13 years ago, if you would have asked me what I wanted to be when i grew up, i'd say i wanted to be a soldier because i was fascinated with the guns and the camouflage uniforms. that's why i joined ncc in secondary school.

now, i really don't know what i want to do in the future. now i'm doing things that can either land me doing in a science course or in the arts industry, theatre specifically. to be honest, i don't know where to go. i love both and i have a passion in both areas but i really don't know where i should go. most of my time now is being occupied either with theatre or with my science projects. now that school is going to resume, 70% of the time is going to be filled with science stuffs. then after school, it'll be either theatre for me or going back home. in life, i feel that an individual should have purpose and i don't know what's mine.
is my purpose to go school?
to be a good son?
to be a good boyfriend?
to be a good friend?
to do something great in life?

i know you have to take life one step at a time and maybe i've been 'running' too much. in the sense that i've been doing too many things that i keep confusing myself. one time, i was cooking and i asked myself whether i should open up a restaurant. then i ask again, in that case, why am i in a science course in poly?

then again i should ask myself. why am i in drama when i'm doing a science course? why couldn't i have joined conservation IG which could make my 'portfolio' look better when i graduate?
when people ask me what course am i in when i'm in drama, they laugh it off and ask me why i join drama? i kinda find that an irrelevant question. is like asking a 'non-atheletic girl' why she likes to watch soccer?

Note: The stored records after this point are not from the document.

Cholesterol metabolism in Streptococcus sanguinis SK49
Subsystem of AGORA2 Streptococcus sanguinis SK49, a genome-scale metabolic model of Streptococcus sanguinis SK49, version 2.01. It holds 5 reactions and 5 genes.

- Dimethylallyl diphosphate + Isopentenyl diphosphate => Geranyl diphosphate + Diphosphate in the cytosol. Dimethylallyltranstransferase (EC 2.5.1.1), encoded by unknown gene and HMPREF9380_RS08605 and HMPREF9380_RS08605 and (HMPREF9380_RS08605 or HMPREF9380_RS07335).
- Geranyl diphosphate + Isopentenyl diphosphate => Farnesyl diphosphate + Diphosphate in the cytosol. Geranyltranstransferase (EC 2.5.1.10), encoded by (HMPREF9380_RS08605 and unknown gene and (HMPREF9380_RS07335 or HMPREF9380_RS08605) and HMPREF9380_RS08605) or (HMPREF9380_RS08605 or HMPREF9380_RS07335).
- Farnesyl diphosphate + Isopentenyl diphosphate => 2-trans,6-trans,10-trans-geranylgeranyl diphosphate(3-) + Diphosphate in the cytosol. Farnesyltranstransferase (EC 2.5.1.29), encoded by HMPREF9380_RS08605.
- Farnesyl diphosphate + Isopentenyl diphosphate => Diphosphate + trans,trans,cis-Geranylgeranyl diphosphate in the cytosol. Farnesyltranstransferase (Trans, Trans, Cis-Geranylgeranyl Diphosphate-Generating) (EC 2.5.1.-), encoded by HMPREF9380_RS01430.
- H+ + NADH + O2 + squalene => (S)-2,3-epoxysqualene + H2O + NAD+ in the cytosol. Squalene epoxidase (nad[c]), encoded by WP_002907451.1 or WP_002896081.1.

Genes: HMPREF9380_RS08605, HMPREF9380_RS07335, HMPREF9380_RS01430, WP_002907451.1, WP_002896081.1
A KEGG organism pathway
Organism: Psychrobacter sp. P11G5 (Prokaryotes > Bacteria > other Gammaproteobacteria > Psychrobacter)

[Reaction sequence 1]
1. Pyruvate => (S)-2-Acetolactate. (S)-2-Acetolactate + CO2 <=> 2 Pyruvate (R00226, EC 2.2.1.6). Catalysed by acetolactate synthase I/II/III large subunit: AK825_03050, AK825_04865, AK825_06850; acetolactate synthase I/III small subunit: AK825_03055.
2. (S)-2-Acetolactate <=> 3-Hydroxy-3-methyl-2-oxobutanoic acid (R05071, EC 1.1.1.86). Catalysed by ketol-acid reductoisomerase: AK825_03060.
3. 3-Hydroxy-3-methyl-2-oxobutanoic acid <=> (R)-2,3-Dihydroxy-3-methylbutanoate. (R)-2,3-Dihydroxy-3-methylbutanoate + NADP+ <=> 3-Hydroxy-3-methyl-2-oxobutanoic acid + NADPH + H+ (R04440, EC 1.1.1.86). Catalysed by ketol-acid reductoisomerase: AK825_03060.
  Alternative to steps 2-3: (S)-2-Acetolactate => (R)-2,3-Dihydroxy-3-methylbutanoate. (R)-2,3-Dihydroxy-3-methylbutanoate + NADP+ <=> (S)-2-Acetolactate + NADPH + H+ (R04439, EC 1.1.1.86). Catalysed by ketol-acid reductoisomerase: AK825_03060.
4. (R)-2,3-Dihydroxy-3-methylbutanoate => 3-Methyl-2-oxobutanoic acid. (R)-2,3-Dihydroxy-3-methylbutanoate <=> 3-Methyl-2-oxobutanoic acid + H2O (R04441, EC 4.2.1.9). Catalysed by dihydroxy-acid dehydratase: AK825_08055.
5. 3-Methyl-2-oxobutanoic acid => L-Valine. L-Valine + 2-Oxoglutarate <=> 3-Methyl-2-oxobutanoic acid + L-Glutamate (R01214, EC 2.6.1.42). Catalysed by branched-chain amino acid aminotransferase: AK825_06520.
6. New starting compound: 2-Oxobutanoate => (S)-2-Aceto-2-hydroxybutanoate. Pyruvate + 2-Oxobutanoate <=> (S)-2-Aceto-2-hydroxybutanoate + CO2 (R08648, EC 2.2.1.6). Catalysed by acetolactate synthase I/II/III large subunit: AK825_03050, AK825_04865, AK825_06850; acetolactate synthase I/III small subunit: AK825_03055.
7. (S)-2-Aceto-2-hydroxybutanoate <=> (R)-3-Hydroxy-3-methyl-2-oxopentanoate (R05069, EC 1.1.1.86). Catalysed by ketol-acid reductoisomerase: AK825_03060.
8. (R)-3-Hydroxy-3-methyl-2-oxopentanoate <=> (R)-2,3-Dihydroxy-3-methylpentanoate. (R)-2,3-Dihydroxy-3-methylpentanoate + NADP+ <=> (R)-3-Hydroxy-3-methyl-2-oxopentanoate + NADPH + H+ (R05068, EC 1.1.1.86). Catalysed by ketol-acid reductoisomerase: AK825_03060.
9. (R)-2,3-Dihydroxy-3-methylpentanoate => (S)-3-Methyl-2-oxopentanoic acid. (R)-2,3-Dihydroxy-3-methylpentanoate <=> (S)-3-Methyl-2-oxopentanoic acid + H2O (R05070, EC 4.2.1.9). Catalysed by dihydroxy-acid dehydratase: AK825_08055.
10. (S)-3-Methyl-2-oxopentanoic acid => L-Isoleucine. L-Isoleucine + 2-Oxoglutarate <=> (S)-3-Methyl-2-oxopentanoic acid + L-Glutamate (R02199, EC 2.6.1.42). Catalysed by branched-chain amino acid aminotransferase: AK825_06520.

[Reaction sequence 2]
1. 3-Methyl-2-oxobutanoic acid + Acetyl-CoA => alpha-Isopropylmalate. alpha-Isopropylmalate + CoA <=> Acetyl-CoA + 3-Methyl-2-oxobutanoic acid + H2O (R01213, EC 2.3.3.13). Catalysed by 2-isopropylmalate synthase: AK825_06445.
2. alpha-Isopropylmalate <=> (2R,3S)-3-Isopropylmalate. alpha-Isopropylmalate <=> 2-Isopropylmaleate + H2O (R03968, EC 4.2.1.33). Catalysed by 3-isopropylmalate/(R)-2-methylmalate dehydratase large subunit: AK825_09095; 3-isopropylmalate/(R)-2-methylmalate dehydratase small subunit: AK825_09090. Then: (2R,3S)-3-Isopropylmalate <=> 2-Isopropylmaleate + H2O (R04001, EC 4.2.1.33). Catalysed by 3-isopropylmalate/(R)-2-methylmalate dehydratase large subunit: AK825_09095; 3-isopropylmalate/(R)-2-methylmalate dehydratase small subunit: AK825_09090.
3. (2R,3S)-3-Isopropylmalate => 4-Methyl-2-oxopentanoate. (2R,3S)-3-Isopropylmalate + NAD+ <=> (2S)-2-Isopropyl-3-oxosuccinate + NADH + H+ (R04426, EC 1.1.1.85). Catalysed by 3-isopropylmalate dehydrogenase: AK825_09080. Then: 4-Methyl-2-oxopentanoate + CO2 <=> (2S)-2-Isopropyl-3-oxosuccinate (R01652). Non-enzymatic.

[Reaction sequence 3]
1. Pyruvate => (R)-2-Methylmalate. Reaction R07399. No gene of this genome is placed on this step.
2. (R)-2-Methylmalate => 2-Methylmaleate. (R)-2-Methylmalate <=> 2-Methylmaleate + H2O (R03896, EC 4.2.1.35). Catalysed by 3-isopropylmalate/(R)-2-methylmalate dehydratase large subunit: AK825_09095; 3-isopropylmalate/(R)-2-methylmalate dehydratase small subunit: AK825_09090.
3. 2-Methylmaleate => D-erythro-3-Methylmalate. 2-Methylmaleate + H2O <=> D-erythro-3-Methylmalate (R03898, EC 4.2.1.35). Catalysed by 3-isopropylmalate/(R)-2-methylmalate dehydratase large subunit: AK825_09095; 3-isopropylmalate/(R)-2-methylmalate dehydratase small subunit: AK825_09090.
4. D-erythro-3-Methylmalate => 2-Oxobutanoate. 2-Oxobutanoate + CO2 + NADH + H+ <=> D-erythro-3-Methylmalate + NAD+ (R00994, EC 1.1.1.85). Catalysed by 3-isopropylmalate dehydrogenase: AK825_09080.

[Further reactions]
  L-Threonine => 2-Oxobutanoate. L-Threonine <=> 2-Oxobutanoate + Ammonia (R00996, EC 4.3.1.19). Catalysed by threonine dehydratase: AK825_06105.
  3-Methyl-2-oxobutanoic acid <=> L-Valine. L-Valine + Pyruvate <=> 3-Methyl-2-oxobutanoic acid + L-Alanine (R01215, EC 2.6.1.66). Catalysed by valine--pyruvate aminotransferase: AK825_13830; alanine-synthesizing transaminase: AK825_03950.
  L-Leucine <=> 4-Methyl-2-oxopentanoate. L-Leucine + 2-Oxoglutarate <=> 4-Methyl-2-oxopentanoate + L-Glutamate (R01090, EC 2.6.1.42). Catalysed by branched-chain amino acid aminotransferase: AK825_06520.

Name of this pathway: Valine, leucine and isoleucine biosynthesis - Psychrobacter sp. P11G5
KEGG pathway psyg00290
Class: Metabolism > Amino acid metabolism

[Modules complete in this genome]
  Valine/isoleucine biosynthesis, pyruvate => valine / 2-oxobutanoate => isoleucine (M00019)
  Isoleucine biosynthesis, threonine => 2-oxobutanoate => isoleucine (M00570)
  Leucine biosynthesis, 2-oxoisovalerate => 2-oxoisocaproate (M00432)
- 4-nitrophenyl-phosphate + H2O -> Pi + PNP in the extracellular. HMR_9569 (EC 3.1.3.1, 3.1.3.2, 3.1.3.41), encoded by ALDH3B1 or ACP2 or ACP1 or PXYLP1 or ACP6 or ALDH1A3. PMID 11797369, 1730777, 388794.

Genes: CYP3A5, CYP1B1, CYP3A7-CYP3A51P, MGST1, GSTP1, MGST2, GSTM3, MGST3, GSTO1, GSTM4, GSTA4, GSTK1, EPHX1, AKR1C3, AKR7A2, ALDH3B1, ALDH1A3, ADH5, UGT1A6, UGT1A1, UGT1A4, CYP2E1, CBR1, CBR3, SULT1A1, SULT1A3, PRDX6, PXDN, PXDNL, ACP2, ACP1, PXYLP1, ACP6
Pathway: Nucleotide excision repair - Acidovorax sp. KKS102
KEGG pathway ack03420
Organism: Acidovorax sp. KKS102 (Prokaryotes > Bacteria > Betaproteobacteria > Acidovorax)
Class: Genetic Information Processing > Replication and repair

## Genes
C380_15230: transcription-repair coupling factor [K03723; EC 5.6.2.4]
C380_20440: excinuclease ABC subunit A [K03701]
C380_23455: excinuclease ABC subunit A [K03701]
C380_11305: excinuclease ABC subunit B [K03702]
uvrC (C380_15105): excinuclease ABC subunit C [K03703]
C380_16050: hypothetical protein [K03657; EC 5.6.2.4]
C380_06850: ATP-dependent DNA helicase UvrD [K03657; EC 5.6.2.4]
C380_06880: DNA polymerase I [K02335; EC 2.7.7.7]
C380_12335: DNA ligase [K01972; EC 6.5.1.2]
C380_10390: DEAD_2 domain-containing protein [K10844; EC 5.6.2.3]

i've always dream to do something big in life. mother has never been proud of me, that's what i think. at least i want to do something in life that when i die, i can die in peace.

2 weeks in australia and this is what i've been thinking lately. a lot going through my head this past few days as i'm about to leave this country. well, sigh. school starts on monday and let's see how life goes from there. now, i'm taking life day by day.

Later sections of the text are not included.